▸ Task description
Your answer must hold only the lines below from the line containing "Caption: down-regulated less" through the line containing "Paper: PMC11880893", each reproduced exactly.

[Collected data entries]
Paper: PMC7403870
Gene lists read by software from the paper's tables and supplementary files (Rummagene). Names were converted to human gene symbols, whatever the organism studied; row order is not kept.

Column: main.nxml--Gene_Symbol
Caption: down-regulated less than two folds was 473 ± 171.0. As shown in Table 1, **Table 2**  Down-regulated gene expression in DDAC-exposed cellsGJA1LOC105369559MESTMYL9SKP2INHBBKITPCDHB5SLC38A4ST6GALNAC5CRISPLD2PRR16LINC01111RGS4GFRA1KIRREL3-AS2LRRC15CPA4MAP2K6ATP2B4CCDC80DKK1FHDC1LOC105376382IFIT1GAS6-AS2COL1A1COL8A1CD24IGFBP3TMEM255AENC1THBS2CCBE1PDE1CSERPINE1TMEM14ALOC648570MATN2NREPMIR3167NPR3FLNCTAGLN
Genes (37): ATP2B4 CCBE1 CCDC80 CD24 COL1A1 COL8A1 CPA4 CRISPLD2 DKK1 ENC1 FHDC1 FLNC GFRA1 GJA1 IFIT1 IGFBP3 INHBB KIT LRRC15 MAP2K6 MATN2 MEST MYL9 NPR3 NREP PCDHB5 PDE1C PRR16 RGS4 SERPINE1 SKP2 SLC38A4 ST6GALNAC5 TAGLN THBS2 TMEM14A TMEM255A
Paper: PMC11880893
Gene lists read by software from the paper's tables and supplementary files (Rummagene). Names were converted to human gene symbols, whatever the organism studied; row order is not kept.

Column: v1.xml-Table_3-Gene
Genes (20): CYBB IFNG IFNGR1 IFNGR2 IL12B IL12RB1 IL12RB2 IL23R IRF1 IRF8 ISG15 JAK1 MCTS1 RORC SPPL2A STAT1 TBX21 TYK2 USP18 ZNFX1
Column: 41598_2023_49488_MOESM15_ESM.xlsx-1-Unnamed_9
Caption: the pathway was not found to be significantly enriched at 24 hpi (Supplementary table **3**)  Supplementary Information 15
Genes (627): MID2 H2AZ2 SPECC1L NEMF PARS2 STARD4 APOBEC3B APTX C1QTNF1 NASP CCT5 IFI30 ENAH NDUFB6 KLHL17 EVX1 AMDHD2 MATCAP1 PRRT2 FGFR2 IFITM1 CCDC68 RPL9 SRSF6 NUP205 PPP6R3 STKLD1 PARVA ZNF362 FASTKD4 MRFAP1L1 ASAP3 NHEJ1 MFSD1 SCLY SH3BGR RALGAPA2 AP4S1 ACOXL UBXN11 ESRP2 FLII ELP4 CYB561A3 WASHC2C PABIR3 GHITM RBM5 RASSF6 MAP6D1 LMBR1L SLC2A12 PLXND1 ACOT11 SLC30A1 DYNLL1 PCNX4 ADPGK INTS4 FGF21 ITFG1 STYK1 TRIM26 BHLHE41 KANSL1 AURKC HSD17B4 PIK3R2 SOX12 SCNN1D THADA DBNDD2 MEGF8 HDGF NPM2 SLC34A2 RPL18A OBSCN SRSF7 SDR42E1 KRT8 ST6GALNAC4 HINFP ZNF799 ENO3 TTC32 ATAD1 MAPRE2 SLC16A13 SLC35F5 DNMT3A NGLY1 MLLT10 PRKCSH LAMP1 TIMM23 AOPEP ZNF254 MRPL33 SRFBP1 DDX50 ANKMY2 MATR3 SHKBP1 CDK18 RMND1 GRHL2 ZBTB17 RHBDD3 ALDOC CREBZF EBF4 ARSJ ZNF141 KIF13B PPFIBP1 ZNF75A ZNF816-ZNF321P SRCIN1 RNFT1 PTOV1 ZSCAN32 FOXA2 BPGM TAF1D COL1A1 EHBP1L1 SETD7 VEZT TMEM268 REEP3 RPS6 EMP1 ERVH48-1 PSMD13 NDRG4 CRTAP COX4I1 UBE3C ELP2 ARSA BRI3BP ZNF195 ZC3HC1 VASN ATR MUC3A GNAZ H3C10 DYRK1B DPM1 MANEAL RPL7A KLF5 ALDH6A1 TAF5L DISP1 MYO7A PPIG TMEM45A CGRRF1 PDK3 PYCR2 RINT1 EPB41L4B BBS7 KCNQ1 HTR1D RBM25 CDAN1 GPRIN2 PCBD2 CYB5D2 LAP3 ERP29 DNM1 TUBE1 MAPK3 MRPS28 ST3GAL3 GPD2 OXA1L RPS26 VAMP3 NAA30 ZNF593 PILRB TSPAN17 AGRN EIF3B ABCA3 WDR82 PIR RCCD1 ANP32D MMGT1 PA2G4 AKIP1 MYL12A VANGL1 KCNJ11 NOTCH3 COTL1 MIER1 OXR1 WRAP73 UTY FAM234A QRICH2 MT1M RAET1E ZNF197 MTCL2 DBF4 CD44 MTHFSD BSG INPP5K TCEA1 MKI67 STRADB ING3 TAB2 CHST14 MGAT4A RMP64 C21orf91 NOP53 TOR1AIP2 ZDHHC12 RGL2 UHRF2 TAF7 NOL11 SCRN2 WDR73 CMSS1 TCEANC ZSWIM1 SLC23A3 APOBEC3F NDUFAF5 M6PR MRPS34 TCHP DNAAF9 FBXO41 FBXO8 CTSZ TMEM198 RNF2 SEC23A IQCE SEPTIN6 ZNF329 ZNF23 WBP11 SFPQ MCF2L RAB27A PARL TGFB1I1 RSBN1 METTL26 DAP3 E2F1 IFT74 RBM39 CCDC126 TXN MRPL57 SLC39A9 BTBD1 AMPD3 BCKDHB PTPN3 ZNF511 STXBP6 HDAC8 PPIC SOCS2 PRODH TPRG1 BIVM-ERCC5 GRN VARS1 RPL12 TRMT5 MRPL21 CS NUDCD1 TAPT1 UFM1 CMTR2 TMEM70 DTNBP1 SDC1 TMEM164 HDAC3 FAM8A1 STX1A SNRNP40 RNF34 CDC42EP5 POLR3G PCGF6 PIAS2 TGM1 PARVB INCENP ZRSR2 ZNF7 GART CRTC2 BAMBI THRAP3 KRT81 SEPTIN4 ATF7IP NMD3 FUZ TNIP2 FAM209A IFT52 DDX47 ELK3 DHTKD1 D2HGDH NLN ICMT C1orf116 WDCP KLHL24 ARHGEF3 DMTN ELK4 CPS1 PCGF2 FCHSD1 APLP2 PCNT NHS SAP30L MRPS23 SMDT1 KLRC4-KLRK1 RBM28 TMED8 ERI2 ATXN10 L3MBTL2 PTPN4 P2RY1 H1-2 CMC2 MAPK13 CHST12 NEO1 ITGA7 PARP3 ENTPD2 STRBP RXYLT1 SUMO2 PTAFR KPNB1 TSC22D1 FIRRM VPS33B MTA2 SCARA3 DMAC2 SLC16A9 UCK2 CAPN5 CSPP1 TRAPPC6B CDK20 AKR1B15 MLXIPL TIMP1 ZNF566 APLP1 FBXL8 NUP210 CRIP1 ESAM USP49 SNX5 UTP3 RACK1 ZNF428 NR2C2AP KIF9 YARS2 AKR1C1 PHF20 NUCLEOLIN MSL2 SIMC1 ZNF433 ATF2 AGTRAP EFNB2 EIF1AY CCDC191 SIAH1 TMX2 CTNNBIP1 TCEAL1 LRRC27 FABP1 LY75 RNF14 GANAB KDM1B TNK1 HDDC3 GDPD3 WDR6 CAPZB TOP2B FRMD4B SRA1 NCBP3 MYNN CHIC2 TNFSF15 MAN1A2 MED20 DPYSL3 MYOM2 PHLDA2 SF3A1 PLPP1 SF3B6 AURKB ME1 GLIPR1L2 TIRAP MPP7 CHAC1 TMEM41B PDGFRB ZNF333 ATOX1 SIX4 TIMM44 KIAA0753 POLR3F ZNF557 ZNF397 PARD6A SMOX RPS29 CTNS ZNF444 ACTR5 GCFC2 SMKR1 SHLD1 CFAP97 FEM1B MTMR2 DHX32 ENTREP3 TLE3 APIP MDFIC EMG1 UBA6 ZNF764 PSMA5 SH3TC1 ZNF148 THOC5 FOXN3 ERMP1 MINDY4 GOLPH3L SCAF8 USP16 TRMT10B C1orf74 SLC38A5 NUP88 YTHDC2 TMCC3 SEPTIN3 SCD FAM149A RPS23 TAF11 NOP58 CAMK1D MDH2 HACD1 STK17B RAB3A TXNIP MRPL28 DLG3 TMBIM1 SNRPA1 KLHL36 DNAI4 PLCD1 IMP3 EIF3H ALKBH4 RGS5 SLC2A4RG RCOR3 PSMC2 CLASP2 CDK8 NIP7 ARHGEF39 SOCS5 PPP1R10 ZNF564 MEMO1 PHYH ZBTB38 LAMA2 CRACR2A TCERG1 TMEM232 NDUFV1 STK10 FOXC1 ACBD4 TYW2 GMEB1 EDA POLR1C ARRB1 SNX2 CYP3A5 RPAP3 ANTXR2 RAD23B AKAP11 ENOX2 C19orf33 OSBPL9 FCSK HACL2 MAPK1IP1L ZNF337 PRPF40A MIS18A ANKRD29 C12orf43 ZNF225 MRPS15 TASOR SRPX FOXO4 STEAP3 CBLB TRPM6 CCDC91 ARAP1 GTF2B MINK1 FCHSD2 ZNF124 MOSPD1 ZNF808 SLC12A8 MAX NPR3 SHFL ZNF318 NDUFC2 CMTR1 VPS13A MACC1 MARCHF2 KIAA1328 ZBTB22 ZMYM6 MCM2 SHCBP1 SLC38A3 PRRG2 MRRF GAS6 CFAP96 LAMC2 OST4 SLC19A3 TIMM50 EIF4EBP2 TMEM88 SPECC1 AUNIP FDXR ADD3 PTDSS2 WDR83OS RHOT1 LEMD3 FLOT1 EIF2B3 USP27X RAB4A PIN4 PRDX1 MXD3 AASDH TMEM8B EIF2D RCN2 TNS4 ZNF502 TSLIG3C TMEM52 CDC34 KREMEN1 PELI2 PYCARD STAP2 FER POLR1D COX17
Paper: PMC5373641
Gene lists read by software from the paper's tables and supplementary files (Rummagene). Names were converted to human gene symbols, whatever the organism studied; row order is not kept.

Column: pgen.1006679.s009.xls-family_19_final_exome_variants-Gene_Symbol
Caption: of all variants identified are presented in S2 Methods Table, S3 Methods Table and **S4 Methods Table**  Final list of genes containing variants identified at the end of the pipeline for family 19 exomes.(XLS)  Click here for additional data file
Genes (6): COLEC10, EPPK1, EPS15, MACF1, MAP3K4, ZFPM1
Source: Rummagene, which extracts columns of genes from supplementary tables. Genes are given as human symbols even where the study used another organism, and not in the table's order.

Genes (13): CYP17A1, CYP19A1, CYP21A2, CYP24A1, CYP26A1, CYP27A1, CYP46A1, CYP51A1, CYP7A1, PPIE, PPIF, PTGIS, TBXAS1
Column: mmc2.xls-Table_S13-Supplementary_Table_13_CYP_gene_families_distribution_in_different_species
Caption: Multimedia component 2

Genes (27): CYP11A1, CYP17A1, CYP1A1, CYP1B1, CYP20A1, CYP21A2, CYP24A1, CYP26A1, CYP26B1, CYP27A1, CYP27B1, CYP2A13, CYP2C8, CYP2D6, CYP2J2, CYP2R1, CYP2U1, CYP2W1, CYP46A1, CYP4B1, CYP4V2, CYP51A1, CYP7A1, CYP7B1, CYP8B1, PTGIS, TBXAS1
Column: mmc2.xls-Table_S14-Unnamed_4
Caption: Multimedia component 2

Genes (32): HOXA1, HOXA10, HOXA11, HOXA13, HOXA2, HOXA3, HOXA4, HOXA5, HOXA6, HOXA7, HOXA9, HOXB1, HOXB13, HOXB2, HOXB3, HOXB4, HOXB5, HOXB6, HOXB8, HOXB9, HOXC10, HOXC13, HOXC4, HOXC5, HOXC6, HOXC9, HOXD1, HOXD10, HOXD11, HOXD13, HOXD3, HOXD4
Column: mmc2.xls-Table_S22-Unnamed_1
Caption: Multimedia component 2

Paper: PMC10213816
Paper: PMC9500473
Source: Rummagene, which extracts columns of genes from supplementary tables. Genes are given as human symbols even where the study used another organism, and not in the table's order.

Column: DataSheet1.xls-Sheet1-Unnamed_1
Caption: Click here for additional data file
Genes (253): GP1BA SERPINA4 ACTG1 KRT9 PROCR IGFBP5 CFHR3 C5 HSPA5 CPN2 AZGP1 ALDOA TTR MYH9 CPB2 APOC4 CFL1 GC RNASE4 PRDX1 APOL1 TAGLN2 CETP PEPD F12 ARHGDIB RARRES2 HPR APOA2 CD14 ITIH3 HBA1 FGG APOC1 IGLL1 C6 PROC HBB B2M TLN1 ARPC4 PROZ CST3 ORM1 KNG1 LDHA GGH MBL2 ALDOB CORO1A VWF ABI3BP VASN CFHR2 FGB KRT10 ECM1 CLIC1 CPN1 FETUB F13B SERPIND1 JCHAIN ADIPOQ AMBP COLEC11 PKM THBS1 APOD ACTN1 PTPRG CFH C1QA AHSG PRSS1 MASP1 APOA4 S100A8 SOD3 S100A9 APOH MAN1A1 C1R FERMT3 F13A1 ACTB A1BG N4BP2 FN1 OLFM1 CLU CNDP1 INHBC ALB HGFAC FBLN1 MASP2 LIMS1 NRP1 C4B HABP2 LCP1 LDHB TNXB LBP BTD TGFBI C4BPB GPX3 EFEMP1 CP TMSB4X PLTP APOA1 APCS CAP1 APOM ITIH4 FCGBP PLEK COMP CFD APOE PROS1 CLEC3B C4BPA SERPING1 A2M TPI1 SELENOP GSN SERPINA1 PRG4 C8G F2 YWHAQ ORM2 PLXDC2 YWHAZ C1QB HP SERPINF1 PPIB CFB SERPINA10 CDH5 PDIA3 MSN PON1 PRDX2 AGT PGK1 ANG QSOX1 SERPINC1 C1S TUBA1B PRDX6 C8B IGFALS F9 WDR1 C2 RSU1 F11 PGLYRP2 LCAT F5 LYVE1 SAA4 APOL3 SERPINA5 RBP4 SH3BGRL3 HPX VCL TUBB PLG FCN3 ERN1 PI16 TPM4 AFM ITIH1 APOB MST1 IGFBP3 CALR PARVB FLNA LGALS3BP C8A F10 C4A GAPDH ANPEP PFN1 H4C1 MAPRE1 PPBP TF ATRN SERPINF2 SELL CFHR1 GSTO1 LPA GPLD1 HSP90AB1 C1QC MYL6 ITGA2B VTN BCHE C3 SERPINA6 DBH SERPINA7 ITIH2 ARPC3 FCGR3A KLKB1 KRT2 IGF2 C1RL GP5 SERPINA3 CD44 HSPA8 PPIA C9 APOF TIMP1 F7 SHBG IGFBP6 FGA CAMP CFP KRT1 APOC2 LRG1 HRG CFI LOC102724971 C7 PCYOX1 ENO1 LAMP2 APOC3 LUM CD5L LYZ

▸ Your solution
Caption: down-regulated less than two folds was 473 ± 171.0. As shown in Table 1, **Table 2**  Down-regulated gene expression in DDAC-exposed cellsGJA1LOC105369559MESTMYL9SKP2INHBBKITPCDHB5SLC38A4ST6GALNAC5CRISPLD2PRR16LINC01111RGS4GFRA1KIRREL3-AS2LRRC15CPA4MAP2K6ATP2B4CCDC80DKK1FHDC1LOC105376382IFIT1GAS6-AS2COL1A1COL8A1CD24IGFBP3TMEM255AENC1THBS2CCBE1PDE1CSERPINE1TMEM14ALOC648570MATN2NREPMIR3167NPR3FLNCTAGLN
Genes (37): ATP2B4 CCBE1 CCDC80 CD24 COL1A1 COL8A1 CPA4 CRISPLD2 DKK1 ENC1 FHDC1 FLNC GFRA1 GJA1 IFIT1 IGFBP3 INHBB KIT LRRC15 MAP2K6 MATN2 MEST MYL9 NPR3 NREP PCDHB5 PDE1C PRR16 RGS4 SERPINE1 SKP2 SLC38A4 ST6GALNAC5 TAGLN THBS2 TMEM14A TMEM255A
Paper: PMC11880893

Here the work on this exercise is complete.